Майор демонстративно пожал плечами и, отведя взгляд куда-то в сторону, многозначительно промолчал.
— С такой оговоркой фюрер, возможно, и согласится, — наконец сказал он, хотя нетрудно было догадаться, что это была всего лишь уловка подчиненного, не желавшего обострять отношения со своим командиром.
— В таком случае мудрствования кончились, майор, я сажусь сочинять телеграмму фюреру.

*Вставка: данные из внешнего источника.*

rxn05172_c0: ATP phosphohydrolase (taurine-importing) | Taurine [extracellular space] + H2O [cytosol] + ATP [cytosol] → Taurine [cytosol] + ADP [cytosol] + Phosphate [cytosol] + H+ [cytosol] | several | 3.6.3.36, 3.A.1.17.- | NLM07444.1 | -
rxn05183_c0: D-methionine transport via ABC system | D-Methionine [extracellular space] + H2O [cytosol] + ATP [cytosol] → D-Methionine [cytosol] + ADP [cytosol] + Phosphate [cytosol] + H+ [cytosol] | several | 7.4.2.j | NLM08182.1 and NLM08181.1 | -
rxn12848_c0: Gly-Cys ABC transporters | Gly-Cys [extracellular space] + H2O [cytosol] + ATP [cytosol] → ADP [cytosol] + Phosphate [cytosol] + H+ [cytosol] + Gly-Cys [cytosol] | several | 3.A.1.5.- | NLM08373.1 or NLM08077.1 | -
rxn05682_c0: allantoin transport in via proton symport | Allantoin [extracellular space] + H+ [extracellular space] ⇌ Allantoin [cytosol] + H+ [cytosol] | several | - | NLM07555.1 | -
rxn05527_c0: cytosine transport in via proton symport | Cytosine [extracellular space] + H+ [extracellular space] ⇌ Cytosine [cytosol] + H+ [cytosol] | several | - | NLM07555.1 | -
rxn08661_c0: glycine transport in via sodium symport (periplasm) | Glycine [extracellular space] + Na+ [extracellular space] ⇌ Glycine [cytosol] + Na+ [cytosol] | several | - | NLM08045.1 | -
rxn09657_c0: Thiamine transporter | Thiamin [extracellular space] + H+ [extracellular space] ⇌ Thiamin [cytosol] + H+ [cytosol] | several | - | NLM07555.1 | -
rxn05170_c0: Maltose-ABC transport | Maltose [extracellular space] + H2O [cytosol] + ATP [cytosol] → Maltose [cytosol] + ADP [cytosol] + Phosphate [cytosol] + H+ [cytosol] | several | 3.6.3.18, 3.6.3.19, 3.A.1.1.- | NLM07672.1 | -
rxn05484_c0: acetoacetate transport via proton symport | Acetoacetate [extracellular space] + H+ [extracellular space] ⇌ H+ [cytosol] + Acetoacetate [cytosol] | several | - | NLM08854.1 | -
rxn05683_c0: Butyrate transport via proton symport, reversible | Butyrate [extracellular space] + H+ [extracellular space] ⇌ H+ [cytosol] + Butyrate [cytosol] | several | - | NLM08854.1 | -
rxn05594_c0: Isethionate transport via ABC system | Isethionate [extracellular space] + H2O [cytosol] + ATP [cytosol] → Isethionate [cytosol] + ADP [cytosol] + Phosphate [cytosol] + H+ [cytosol] | several | - | NLM07444.1 | -
rxn05512_c0: butanesulfonate transport via ABC system | butanesulfonate [extracellular space] + H2O [cytosol] + ATP [cytosol] → butanesulfonate [cytosol] + ADP [cytosol] + Phosphate [cytosol] + H+ [cytosol] | several | - | NLM07444.1 | -
rxn05559_c0: formate transport in via proton symport | Formate [extracellular space] + H+ [extracellular space] ⇌ Formate [cytosol] + H+ [cytosol] | several | - | NLM08499.1 | -
rxn05209_c0: Proton sodium antiport | H+ [cytosol] + Na+ [extracellular space] ⇌ H+ [extracellular space] + Na+ [cytosol] | several | - | ((NLM08868.1 or NLM07358.1 or NLM08141.1 or NLM09094.1) and (NLM08963.1 or NLM08470.1)) or NLM08963.1 or NLM08470.1 | -
One subsystem of Serinicoccus-marinus (paromita98/RECONSTRUCTION-OF-GENOME-SCALE-METABOLIC-MODEL), a genome-scale metabolic model of Serinicoccus marinus: 5 reactions and 1 gene.

- H2O + H+ + Cytidine -> NH3 + Uridine in the cytosol. Cytidine aminohydrolase (EC 3.5.4.5, 3.5.4.14), no gene assigned.
- H2O + Uridine <-> Uracil + D-Ribose in the cytosol. Uridine ribohydrolase (EC 3.2.2.3), encoded by NZ_CP043808_1_292745_294130.
- H2O + Uridine <-> Uracil + beta-D-Ribofuranose in the cytosol. Uridine ribohydrolase (EC 3.2.2.3), encoded by NZ_CP043808_1_292745_294130.
- H2O + H+ + Deoxycytidine -> NH3 + Deoxyuridine in the cytosol. Deoxycytidine aminohydrolase (EC 3.5.4.5, 3.5.4.14), no gene assigned.
- H2O + H+ + 5'-Deoxy-5-fluorocytidine -> NH3 + Doxifluridine in the cytosol. 5'-deoxy-5-fluorocytidine aminohydrolase (EC 3.5.4.5, 3.5.4.14), no gene assigned.

Subsystem: pyrimidine ribonucleosides salvage II
One subsystem of Lactobacillus sakei strain FAM18311 (Tjmoutinho/Lactobacillus), a genome-scale metabolic model of Latilactobacillus sakei: 4 reactions and 4 genes.
The model file names no subsystems; reactions are grouped by the subsystem or pathway that their identifiers have in BiGG, VMH, KEGG or MetaCyc.

1. dTDPglucose 4,6-hydro-lyase, EC 4.2.1.46
   dTDPglucose → H2O + dTDP-4-oxo-6-deoxy-D-glucose  (cytosol)
   Genes: 1599__SBML_DOT8SBML_DOT__peg_._1567

2. 1D-myo-Inositol 3-phosphate phosphohydrolase, EC 3.1.3.25
   H2O + Inositol 3-phosphate → Phosphate + L-Inositol  (cytosol)
   Genes: 1599__SBML_DOT8SBML_DOT__peg_._1076

3. ATP:streptomycin 6-phosphotransferase, EC 2.7.1.72
   ATP + Streptomycin ⇌ ADP + Streptomycin 6-phosphate  (cytosol)
   Genes: 1599__SBML_DOT8SBML_DOT__peg_._1888

4. ATP:D-glucose 6-phosphotransferase, EC 2.7.1.1, 2.7.1.2
   ATP + D-Glucose ⇌ ADP + H+ + D-glucose-6-phosphate  (cytosol)
   Genes: 1599__SBML_DOT8SBML_DOT__peg_._1398

Genes: 1599__SBML_DOT8SBML_DOT__peg_._1567, 1599__SBML_DOT8SBML_DOT__peg_._1076, 1599__SBML_DOT8SBML_DOT__peg_._1888, 1599__SBML_DOT8SBML_DOT__peg_._1398

Subsystem: Streptomycin biosynthesis
METACYC_PATHWAY: AEROBIC-RESPIRATION|Electron-Transfer|Energy-Metabolism|GLYCOLYSIS-TCA-GLYOX-BYPASS|GLYCOLYSIS-VARIANTS|PWY-3781|PWY-4302|PWY-5464|PWY-561|PWY-5690|PWY-5913|PWY-6728|PWY0-1329|PWY0-1353|Respiration|TCA|TCA-GLYOX-BYPASS|TCA-VARIANTS
MODELSEED_PATHWAY: null
REFERENCES: null
- Succinyl-CoA + Itaconate <-> Succinate + Itaconyl-CoA in the cytosol. Succinyl-CoA:citramalate CoA-transferase (EC 2.8.3.20, 2.8.3.7), encoded by PA0882. PROTEIN_ASSOCIATION: PA0882
PROTEIN_CLASS: 2.8.3.7
SOURCE: Curation
DGR: 0
DGR_ERROR: 2
KEGG: R02407
METACYC: RXN-8987.c
BIGG: null
IMO1056: null
KEGG_PATHWAY: C5-Branched dibasic acid metabolism
METACYC_PATHWAY: Itaconate degradation
MODELSEED_PATHWAY: null
REFERENCES: null
- Succinyl-CoA + S-Citramalate <-> Succinate + L-Citramalyl-CoA in the cytosol. Succinyl-CoA:citramalate CoA-transferase (EC 2.8.3.7), encoded by PA0882. PROTEIN_ASSOCIATION: PA0882
PROTEIN_CLASS: 2.8.3.7
SOURCE: Curation
DGR: 0
DGR_ERROR: 2
KEGG: R03154
METACYC: 2.8.3.7-RXN.c
BIGG: null
IMO1056: null
KEGG_PATHWAY: C5-Branched dibasic acid metabolism
METACYC_PATHWAY: Itaconate degradation
MODELSEED_PATHWAY: null
REFERENCES: null
- L-Citramalyl-CoA <-> H2O + Itaconyl-CoA in the cytosol. L-Citramalyl-CoA hydro-lyase (EC 4.2.1.56), encoded by PA0878. PROTEIN_ASSOCIATION: PA0878
PROTEIN_CLASS: 4.2.1.56
SOURCE: Curation
DGR: 2.36
DGR_ERROR: 0.82
KEGG: R02491
METACYC: ITACONYL-COA-HYDRATASE-RXN.c
BIGG: null
IMO1056: null
KEGG_PATHWAY: C5-Branched dibasic acid metabolism
METACYC_PATHWAY: Itaconate degradation
MODELSEED_PATHWAY: null
REFERENCES: null
- L-Citramalyl-CoA -> Pyruvate + Acetyl-CoA in the cytosol. (3S)-Citramalyl-CoA pyruvate-lyase (EC 4.1.3.24, 4.1.3.25), encoded by PA0883. PROTEIN_ASSOCIATION: PA0883
PROTEIN_CLASS: 4.1.3.25
SOURCE: Curation
DGR: 3.17
DGR_ERROR: 0.44
KEGG: R00237
METACYC: CITRAMALYL-COA-LYASE-RXN.c
BIGG: null
IMO1056: null
KEGG_PATHWAY: C5-Branched dibasic acid metabolism
METACYC_PATHWAY: Itaconate degradation
MODELSEED_PATHWAY: null
REFERENCES: null
- NADPH + H+ + Oxalosuccinate <-> NADP + Isocitrate in the cytosol. Isocitrate:NADP+ oxidoreductase (decarboxylating) (EC 1.1.1.42), encoded by icd [PA2623] and idh [PA2624]. PROTEIN_ASSOCIATION: Icd and Idh
PROTEIN_CLASS: 1.1.1.42
SOURCE: Opt208964
DGR: 6.22
DGR_ERROR: 1.1
KEGG: R01899
METACYC: null
BIGG: IDP2_1|IDP3_1
IMO1056: null
KEGG_PATHWAY: Citrate cycle (TCA cycle)
METACYC_PATHWAY: null
MODELSEED_PATHWAY: Scenario:TCA Cycle/SuccinylCoA to Oxaloacetate;Scenario:TCA Cycle/AcetylCoA and Oxaloacetate to Oxoglutarate;Scenario:TCA Cycle/Oxaloacetate to SuccinylCoA;Scenario:TCA Cycle/AcetylCoA and Oxaloacetate to SuccinylCoA;Scenario:TCA Cycle/AcetylCoA and Oxaloacetate to Oxaloacetate;Scenario:TCA Cycle/Fumarate to Oxaloacetate;Scenario:TCA Cycle/Oxaloacetate to 
- H2O + cis-Aconitate <-> Isocitrate in the cytosol. isocitrate hydro-lyase (EC 4.2.1.3), encoded by (PA0794) or (acnA [PA1562]) or (acnB [PA1787]). PROTEIN_ASSOCIATION: PA0794 or AcnA or AcnB
PROTEIN_CLASS: 4.2.1.3
SOURCE: Opt208964
DGR: 0.05
DGR_ERROR: 0.9
KEGG: R01900
METACYC: null
BIGG: ACONTb
IMO1056: null
KEGG_PATHWAY: Citrate cycle (TCA cycle)|Glyoxylate and dicarboxylate metabolism|Carbon fixation pathways in prokaryotes
METACYC_PATHWAY: null
MODELSEED_PATHWAY: Scenario:TCA Cycle/SuccinylCoA to Oxaloacetate;Scenario:TCA Cycle/AcetylCoA and Oxaloacetate to Oxoglutarate;Scenario:TCA Cycle/Fumarate to Oxaloacetate;Scenario:TCA Cycle/Oxaloacetate to Succinate;Scenario:Glyoxylate bypass/AcetylCoA and Oxaloacetate to Succinate and Glyoxy
- H2O + cis-2-Methylaconitate <-> Methylisocitrate in the cytosol. (2S,3R)-3-Hydroxybutane-1,2,3-tricarboxylate hydro-lyase (EC 4.2.1.99), encoded by acnB [PA1787]. PROTEIN_ASSOCIATION: AcnB
PROTEIN_CLASS: 4.2.1.99
SOURCE: Opt208964
DGR: 0.91
DGR_ERROR: 1.11
KEGG: R04425
METACYC: 4.2.1.99-RXN.c
BIGG: MICITD|MICITDr|MICITH
IMO1056: null
KEGG_PATHWAY: Propanoate metabolism
target_model_Cluster25_nrps_ladderane_arylpolyene (kaist-sbml/gem), a genome-scale metabolic model of an organism or community that the file does not name: subsystems with one or two reactions

Glyoxylate Metabolism
1. glyoxalate carboligase, EC 4.1.1.47
   2 Glyoxylate + H+ → 2-Hydroxy-3-oxopropanoate + CO2  (cytoplasm)
   Genes: SAP1_RS09630 or SAP1_RS10960 or SAP1_RS10705 or SAP1_RS14280
2. glycerate kinase, EC 2.7.1.31
   (R)-Glycerate + ATP → H+ + ADP + 3-Phospho-D-glycerate  (cytoplasm)
   Genes: SAP1_RS10140

Ubiquinone and other terpenoid-quinone biosynthesis
1. 4-Hydroxyphenylpyruvate:oxygen oxidoreductase (hydroxylating,decarboxylating)
   Homogentisate + CO2 ⇌ 3-(4-Hydroxyphenyl)pyruvate + O2  (cytoplasm)
   Genes: SAP1_RS09405

Nicotinate and nicotinamide metabolism
1. ATP:N-ribosylnicotinamide 5'-phosphotransferase
   NMN + H+ + ADP ⇌ beta-nicotinamide D-riboside + ATP  (cytoplasm)
   Genes: SAP1_RS28725 or SAP1_RS14610 or SAP1_RS36265 or SAP1_RS20960 or SAP1_RS09850 or SAP1_RS10340 or SAP1_RS25750 or SAP1_RS27395 or SAP1_RS10775 or SAP1_RS26900 or SAP1_RS03805 or SAP1_RS34605 or SAP1_RS10420 or SAP1_RS09230 or SAP1_RS38905 or SAP1_RS20760 or SAP1_RS06260 or SAP1_RS36545 or SAP1_RS24580 or SAP1_RS08740 or SAP1_RS16955 or SAP1_RS06860 or SAP1_RS01550 or SAP1_RS22915 or SAP1_RS00775 or SAP1_RS11455 or SAP1_RS21140 or SAP1_RS22810 or SAP1_RS00735 or SAP1_RS17840 or SAP1_RS29755 or SAP1_RS13095 or SAP1_RS09845 or SAP1_RS16335 or SAP1_RS25930 or SAP1_RS26885 or SAP1_RS23175 or SAP1_RS17900 or SAP1_RS05765 or SAP1_RS17225 or SAP1_RS32265 or SAP1_RS19630 or SAP1_RS29110 or SAP1_RS20455 or SAP1_RS36760 or SAP1_RS10440 or SAP1_RS35360 or SAP1_RS17780

Zeatin biosynthesis
1. N6-dimethylallyladenine:(acceptor) oxidoreductase
   Prenal + Adenine + Reduced ⇌ H2O + A + N6-(delta2-Isopentenyl)-adenine  (cytoplasm)
   Genes: SAP1_RS12615
2. delta2-isopentenyl-diphosphate:tRNA isopentenyltransferase
   tRNA + Diphosphate ⇌ Dimethylallyl diphosphate + tRNA  (cytoplasm)
   Genes: SAP1_RS12945

Sulfur metabolism
1. alkanesulfonate, reduced-FMN:oxygen oxidoreductase
   Sulfite + FMN + 2 H+ + Aldehyde + H2O ⇌ O2 + Alkanesulfonate + Reduced FMN  (cytoplasm)
   Genes: SAP1_RS06535 or SAP1_RS08310

Atrazine degradation
1. 4-(ethylamino)-2-hydroxy-6-(isopropylamino)-1,3,5-triazine ethylaminohydrolase
   H2O + 2-Chloro-4-hydroxy-6-amino-1,3,5-triazine ⇌ Chloride + Ammelide + H+  (cytoplasm)
   Genes: SAP1_RS10650
2. 4-(Ethylamino)-2-hydroxy-6-(isopropylamino)-1,3,5-triazine ethylaminohydrolase
   4-ethylamino-6-isopropylamino-1,3,5-triazin-2-ol + H+ + H2O ⇌ N-Isopropylammelide + Ethylamine  (cytoplasm)
   Genes: SAP1_RS10650

beta-Alanine metabolism
1. primary-amine oxidase
   H2O + O2 + propane-1,3-diamine ⇌ Ammonium + 3-ammoniopropanal + Hydrogen peroxide  (cytoplasm)
   Genes: SAP1_RS11320
2. 3-Hydroxypropionyl-CoA hydro-lyase
   H2O + acryloyl-CoA(4-) ⇌ 3-hydroxypropanoyl-CoA(4-)  (cytoplasm)
   Genes: SAP1_RS07250 or SAP1_RS12150 or SAP1_RS37175 or SAP1_RS06730 or SAP1_RS32015 or SAP1_RS04095

Inositol phosphate metabolism
1. 1-Phosphatidyl-D-myo-inositol inositolphosphohydrolase
   1-phosphatidyl-myo-inositol + H2O ⇌ 1D-myo-Inositol 1-phosphate + 1,2-diacyl-sn-glycerol  (cytoplasm)
   Genes: SAP1_RS09095 or SAP1_RS30845
2. 1D-myo-inositol 4-phosphate phosphohydrolase
   H2O + 1D-myo-inositol 4-phosphate(2-) ⇌ Phosphate + myo-Inositol  (cytoplasm)
   Genes: SAP1_RS02365 or SAP1_RS10245

Glycosphingolipid biosynthesis - globo series
1. R05961
   D-Galactose + beta-D-Galactosyl-(1->4)-beta-D-glucosyl-(1<->1)-ceramide ⇌ alpha-D-Galactosyl-(1->4)-beta-D-galactosyl-(1->4)-beta-D-glucosyl-(1<->1)-ceramide + H2O  (cytoplasm)
   Genes: SAP1_RS07870 or SAP1_RS08725 or SAP1_RS05935 or SAP1_RS37435

Arachidonic acid metabolism
1. phosphatidylcholine 2-acylhydrolase
   phosphatidylcholine + H2O ⇌ arachidonate + 1-Acyl-sn-glycero-3-phosphocholine  (cytoplasm)
   Genes: SAP1_RS29895 or SAP1_RS05900 or SAP1_RS17315 or SAP1_RS36460 or SAP1_RS11110 or SAP1_RS35725 or SAP1_RS20135 or SAP1_RS10390 or SAP1_RS37660 or SAP1_RS32870 or SAP1_RS10980 or SAP1_RS08710 or SAP1_RS18205 or SAP1_RS33890 or SAP1_RS26820

Nitrotoluene degradation
1. rxn07824
   2,4-Diamino-6-nitrotoluene ⇌ 2,4-Diamino-6-hydroxylaminotoluene  (cytoplasm)
   Genes: SAP1_RS37935
2. acetyl-CoA:2,4-diamino-6-nitrotoluene N-acetyltransferase
   Acetyl-CoA + 2,4-Diamino-6-nitrotoluene ⇌ CoA + 4-Acetamido-2-amino-6-nitrotoluene  (cytoplasm)
   Genes: SAP1_RS28760

Arginine and proline metabolism
1. 4-Guanidinobutanamide amidohydrolase
   4-guanidiniumylbutanamide(1+) + H2O ⇌ Ammonium + 4-guanidinobutanoic acid zwitterion  (cytoplasm)
   Genes: SAP1_RS37820 or SAP1_RS34500

Biosynthesis of unsaturated fatty acids
1. rxn07724
   FADH2 + (2E,6Z,9Z,12Z,15Z,18Z,21Z)-Tetracosahepta-2,6,9,12,15,18,21-enoyl-CoA ⇌ FAD + (6Z,9Z,12Z,15Z,18Z,21Z)-tetracosahexaenoyl-CoA  (cytoplasm)
   Genes: SAP1_RS19200
2. rxn07740
   (2E,6Z,9Z,12Z,15Z,18Z)-Tetracosahexa-2,6,9,12,15,18-enoyl-CoA + FADH2 ⇌ FAD + (6Z,9Z,12Z,15Z,18Z)-Tetracosapentaenoyl-CoA  (cytoplasm)
   Genes: SAP1_RS19200

Steroid degradation
1. cholesterol:NAD+ 3-oxidoreductase;
   H+ + Cholest-4-en-3-one + NADH ⇌ cholesterol + NAD+  (cytoplasm)
   Genes: SAP1_RS07015 or SAP1_RS18250 or SAP1_RS36405 or SAP1_RS06325 or SAP1_RS17460
2. 5-androstene-3,17-dione delta5-delta4-isomerase
   androstenedione ⇌ 5-Androstene-3,17-dione  (cytoplasm)
   Genes: SAP1_RS07015 or SAP1_RS18250 or SAP1_RS36405 or SAP1_RS06325 or SAP1_RS17460

Histidine metabolism
1. L-histidine ammonia-lyase (urocanate-forming)
   Urocanate + Ammonium ⇌ L-Histidine  (cytoplasm)
   Genes: SAP1_RS18170

Drug metabolism - other enzymes
1. acetyl-CoA: isoniazid N-acetyltransferase
   CoA + N-Acetylisoniazid ⇌ Acetyl-CoA + Isoniazid  (cytoplasm)
   Genes: SAP1_RS28760
2. acetyl-CoA:acetylhydrazine N-acetyltransferase
   N,N'-Diacetylhydrazine + CoA ⇌ Acetyl-CoA + Acetylhydrazine  (cytoplasm)
   Genes: SAP1_RS28760

Synthesis and degradation of ketone bodies
1. Acetoacetate carboxy-lyase (acetone-forming)
   Acetoacetate + H+ ⇌ CO2 + Acetone  (cytoplasm)
   Genes: SAP1_RS07245

Styrene degradation
1. AMID5
   acrylamide + H2O ⇌ Ammonium + acrylate  (cytoplasm)
   Genes: SAP1_RS37820 or SAP1_RS34500

Linoleic acid metabolism
1. phosphatidylcholine 2-acylhydrolase
   phosphatidylcholine + H2O ⇌ linoleate + 1-Acyl-sn-glycero-3-phosphocholine  (cytoplasm)
   Genes: SAP1_RS29895 or SAP1_RS05900 or SAP1_RS17315 or SAP1_RS36460 or SAP1_RS11110 or SAP1_RS35725 or SAP1_RS20135 or SAP1_RS10390 or SAP1_RS37660 or SAP1_RS32870 or SAP1_RS10980 or SAP1_RS08710 or SAP1_RS18205 or SAP1_RS33890 or SAP1_RS26820

Geraniol degradation
1. 3-hydroxy-5-methylhex-4-enoyl-CoA hydro-lyase
   (2E)-5-Methylhexa-2,4-dienoyl-CoA + H2O ⇌ 3-Hydroxy-5-methylhex-4-enoyl-CoA  (cytoplasm)
   Genes: SAP1_RS07250 or SAP1_RS12150 or SAP1_RS37175 or SAP1_RS06730 or SAP1_RS32015 or SAP1_RS04095

Pyruvate metabolism
1. Acetyl phosphate phosphohydrolase
   Acetyl phosphate + H2O ⇌ Acetate + H+ + Phosphate  (cytoplasm)
   Genes: SAP1_RS37980

Benzoate degradation
1. 4-hydroxybenzoate,NADPH:oxygen oxidoreductase (3-hydroxylating)
   H2O + NADP+ + 3,4-Dihydroxybenzoate ⇌ 4-hydroxybenzoate + H+ + O2 + NADPH  (cytoplasm)
   Genes: SAP1_RS18235
2. (S)-5-oxo-2,5-dihydrofuran-2-acetate delta3-delat2-isomerase
   5-Oxo-4,5-dihydrofuran-2-acetate ⇌ (S)-5-Oxo-2,5-dihydrofuran-2-acetate  (cytoplasm)
   Genes: SAP1_RS08120

Riboflavin metabolism
1. Hydroquinone:oxygen oxidoreductase
   2 H2O + 2 Quinone ⇌ 2 hydroquinone + O2  (cytoplasm)
   Genes: SAP1_RS06205

Streptomycin biosynthesis
1. 1D-myo-inositol 3-phosphate phosphohydrolase
   H2O + 1D-myo-inositol 3-phosphate(2-) ⇌ Phosphate + myo-Inositol  (cytoplasm)
   Genes: SAP1_RS02365 or SAP1_RS10245
2. dTDP-4-dehydro-6-deoxy-alpha-D-glucose 3,5-epimerase;
   dTDP-4-oxo-6-deoxy-D-glucose ⇌ dTDP-4-dehydro-6-deoxy-beta-L-mannose  (cytoplasm)
   Genes: SAP1_RS05265

Fatty acid biosynthesis
1. Acyl-[acyl-carrier-protein],hydrogen-donor:oxygen oxidoreductase
   O2 + Reduced + Octadecanoyl-ACP (n-C18:0ACP) ⇌ 2 H2O + cis-octadec-11-enoyl-[acyl-carrier protein] (n-C18:1) + A  (cytoplasm)
   Genes: SAP1_RS08975
2. rxn12017
   2 H2O + Hexadecenoyl-[acyl-carrier + A ⇌ O2 + Reduced + Hexadecanoyl-[acp]  (cytoplasm)
   Genes: SAP1_RS08975

Biosynthesis of 12-, 14- and 16-membered macrolides
1. propanoyl-CoA:(2S)-methylmalonyl-CoA malonyltransferase (cyclizing);
   12 H+ + 6 (S)-Methylmalonyl-CoA + 6 NADPH + Propanoyl-CoA ⇌ 6-Deoxyerythronolide + 7 CoA + 6 NADP+ + 6 CO2 + H2O  (cytoplasm)
   Genes: SAP1_RS02615 or SAP1_RS15090 or SAP1_RS15095 or SAP1_RS08255 or SAP1_RS12410 or SAP1_RS15075 or SAP1_RS02600 or SAP1_RS15105 or SAP1_RS15100 or SAP1_RS05215 or SAP1_RS05210 or SAP1_RS15110 or SAP1_RS02610 or SAP1_RS02595 or SAP1_RS05230 or SAP1_RS05235

Ascorbate and aldarate metabolism
1. rxn07486
   Protein + L-ascorbate 6-phosphate ⇌ Protein + Monodehydroascorbate  (cytoplasm)
   Genes: SAP1_RS20335

Glycosphingolipid biosynthesis - ganglio series
1. D-Galactosyl-N-acetyl-D-galactosaminyl-(N-acetylneuraminyl)-D-
   D-Galactosyl-N-acetyl-D-galactosaminyl-(N-acetylneuraminyl)-D-galactosyl-D-glucosylceramide + H2O ⇌ N-Acetyl-D-galactosaminyl-(N-acetylneuraminyl)-D-galactosyl-D-glucosylceramide + D-Galactose  (cytoplasm)
   Genes: SAP1_RS05390

Fatty acid elongation
1. (3S)-3-hydroxyacyl-CoA hydro-lyase
   H2O + trans-2,3-Dehydroacyl-CoA ⇌ (S)-3-hydroxyacyl-CoA(4-)  (cytoplasm)
   Genes: SAP1_RS07250 or SAP1_RS12150 or SAP1_RS37175 or SAP1_RS06730 or SAP1_RS32015 or SAP1_RS04095

Penicillin and cephalosporin biosynthesis
1. Penicillin hydrolase
   Penicillin + H2O ⇌ Penicilloic  (cytoplasm)
   Genes: SAP1_RS37190 or SAP1_RS34680 or SAP1_RS34085 or SAP1_RS23070 or SAP1_RS05715

Glyoxylate and dicarboxylate metabolism
1. Formate:ferricytochrome-b1 oxidoreductase
   H+ + Ferrocytochrome + CO2 ⇌ Formate + Ferricytochrome  (cytoplasm)
   Genes: SAP1_RS10265

Methane metabolism
1. GTP:2-phospho-L-lactate guanylyltransferase
   H+ + GTP + (2S)-2-phospholactate ⇌ L-lactyl-2-diphospho-5'-guanosine + Diphosphate  (cytoplasm)
   Genes: SAP1_RS23700 or SAP1_RS14000

Caffeine metabolism
1. rxn07730
   1,7-Dimethylxanthine ⇌ 5-Acetylamino-6-formylamino-3-methyluracil  (cytoplasm)
   Genes: SAP1_RS28760

Limonene and pinene degradation
1. 3-hydroxy-2,6-dimethyl-5-methylene-heptanoyl-CoA hydro-lyase
   cis-2-Methyl-5-isopropylhexa-2,5-dienoyl-CoA + H2O ⇌ 3-Hydroxy-2,6-dimethyl-5-methylene-heptanoyl-CoA  (cytoplasm)
   Genes: SAP1_RS07250 or SAP1_RS12150 or SAP1_RS37175 or SAP1_RS06730 or SAP1_RS32015 or SAP1_RS04095
2. trans-2-Methyl-5-isopropylhexa-2,5-dienoyl-CoA hydro-lyase
   trans-2-Methyl-5-isopropylhexa-2,5-dienoyl-CoA + H2O ⇌ 3-Hydroxy-2,6-dimethyl-5-methylene-heptanoyl-CoA  (cytoplasm)
   Genes: SAP1_RS07250 or SAP1_RS12150 or SAP1_RS37175 or SAP1_RS06730 or SAP1_RS32015 or SAP1_RS04095

One carbon pool by folate
1. S-Aminomethyldihydrolipoylprotein:(6S)-tetrahydrofolate aminomethyltransferase (ammonia-forming)
   5,10-Methenyltetrahydrofolate + H2O ⇌ H+ + 5-Formyltetrahydrofolate  (cytoplasm)
   Genes: SAP1_RS20840 or SAP1_RS35800

Other types of O-glycan biosynthesis
1. R07620
   omega-Agatoxin + Dolichyl phosphate D-mannose ⇌ (Man)1(Ser/Thr)1 + Dolichyl  (cytoplasm)
   Genes: SAP1_RS18620

Isoquinoline alkaloid biosynthesis
1. Monophenol,L-dopa:oxygen oxidoreductase
   dopamine + NAD+ + H2O ⇌ NADH + H+ + O2 + tyramine  (cytoplasm)
   Genes: SAP1_RS06205

Drug metabolism - cytochrome P450
1. 4-glutathionyl cyclophosphamide hydrolase
   Aldophosphamide + Reduced glutathione ⇌ 4-Glutathionyl + H2O  (cytoplasm)
   Genes: SAP1_RS38420 or SAP1_RS18920 or SAP1_RS35070 or SAP1_RS32965 or SAP1_RS27995 or SAP1_RS05850 or SAP1_RS31900 or SAP1_RS31705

— С этим действительно следует поторопиться, это правильно, — поддержал его адъютант Инген. — Телеграмму фюреру… конечно, — мялся он у двери, все не решаясь оставить рейхсмаршала наедине с самим собой. — И все-таки, — наконец решился он, — может, есть смысл вновь пригласить нашего генерал-майора Коллера?
— Это еще зачем?!
— Ну, как всегда, для поднятия духа.
— Убирайтесь вон, майор! — взъярился Геринг, сжимая кулаки. — Какое еще «поднятие духа»?! Я сказал: «Убирайтесь вон!»
— Извините, рейхсмаршал. С моей стороны это был самый мудрый совет из всех, на которые я способен, — признал Инген, пятясь к выходу
19
Ноябрь 1944 года. Атлантический океан.
Борт германской субмарины «U-1230» (позывной — «Колумбус») из состава «Фюрер-конвоя».
При подходе к побережью США командир субмарины Ральф Штанге сам внимательно осмотрел в перископ место высадки. Разглядеть очертания береговой линии он так и не сумел, хотя где-то неподалеку должен был находиться островок; но и ничего подозрительного тоже не заметил. Во всяком случае, поблизости не оказалось ни одного судна, да и где ему взяться здесь, вдали от портов, в темную, абсолютно беззвездную ноябрьскую ночь?
Настоящей, океанской волны не было, а под прикрытием прибрежного островка Смит легкое волнение, вызываемое незначительными порывами северного континентального ветра, казалось еще более спокойным и безопасным, чем было на самом деле. В любом случае, пора было отдавать команду на всплытие. И Штанге отдал ее.
— До берега около мили, — напутствовал он агентов Эриха Гимпеля и Уильяма Колпага, пока матросы готовили к спуску на воду надувную резиновую лодку. — Дальше мелководье, прибрежные подводные скалы.
— Это приемлемо, — признал Колпаг. — Но если бы вы протянули еще хотя бы метров двести.
— Мы и так двигаемся самым малым. На северо-востоке от вас будет городок Саутпорт, на юго-западе — курортное местечко Норт-Мертл-Бич, а прямо по курсу, в двух милях от берега, на шоссе Мертл-Бич — Уилмингтон, небольшой поселок Шаллот. Судя по карте, главное для вас — к утру оказаться в Уилмингтоне, откуда несложно будет добраться до места назначения. Впрочем, все это вы знаете и без меня.
— Спасибо за поддержку, командир, — поблагодарил Колпаг, американец по происхождению, выпускник Массачусетского технологического института, в беседах с которым капитан-лейтенант пытался совершенствовать свой английский.
— С прибытием на родину, Билли! — воспользовался командир субмарины его агентурной кличкой, по которой тот проходил как агент СД руководимого Скорцени отдела диверсий Главного управления имперской безопасности. Среди агентов которого числился теперь уже и сам капитан-лейтенант.
— Наверное, я удивлю вас, Эрих, но растерзанная авианалетами и окруженная врагами Германия кажется мне сейчас умиротвореннее и роднее, нежели моя этническая родина.
— Может, потому, что вы все же полунемец?
— Не только. Предчувствие, капитан, предчувствие.
— Но ведь со Скорцени вы своими предчувствиями почему-то не поделились, агент Билли.
— Чтобы он, высказав свои собственные предчувствия, тотчас же пристрелил меня?
— И я о том же, агент, — сухо молвил командир субмарины. — Поэтому обойдемся без сочувствий и предчувствий.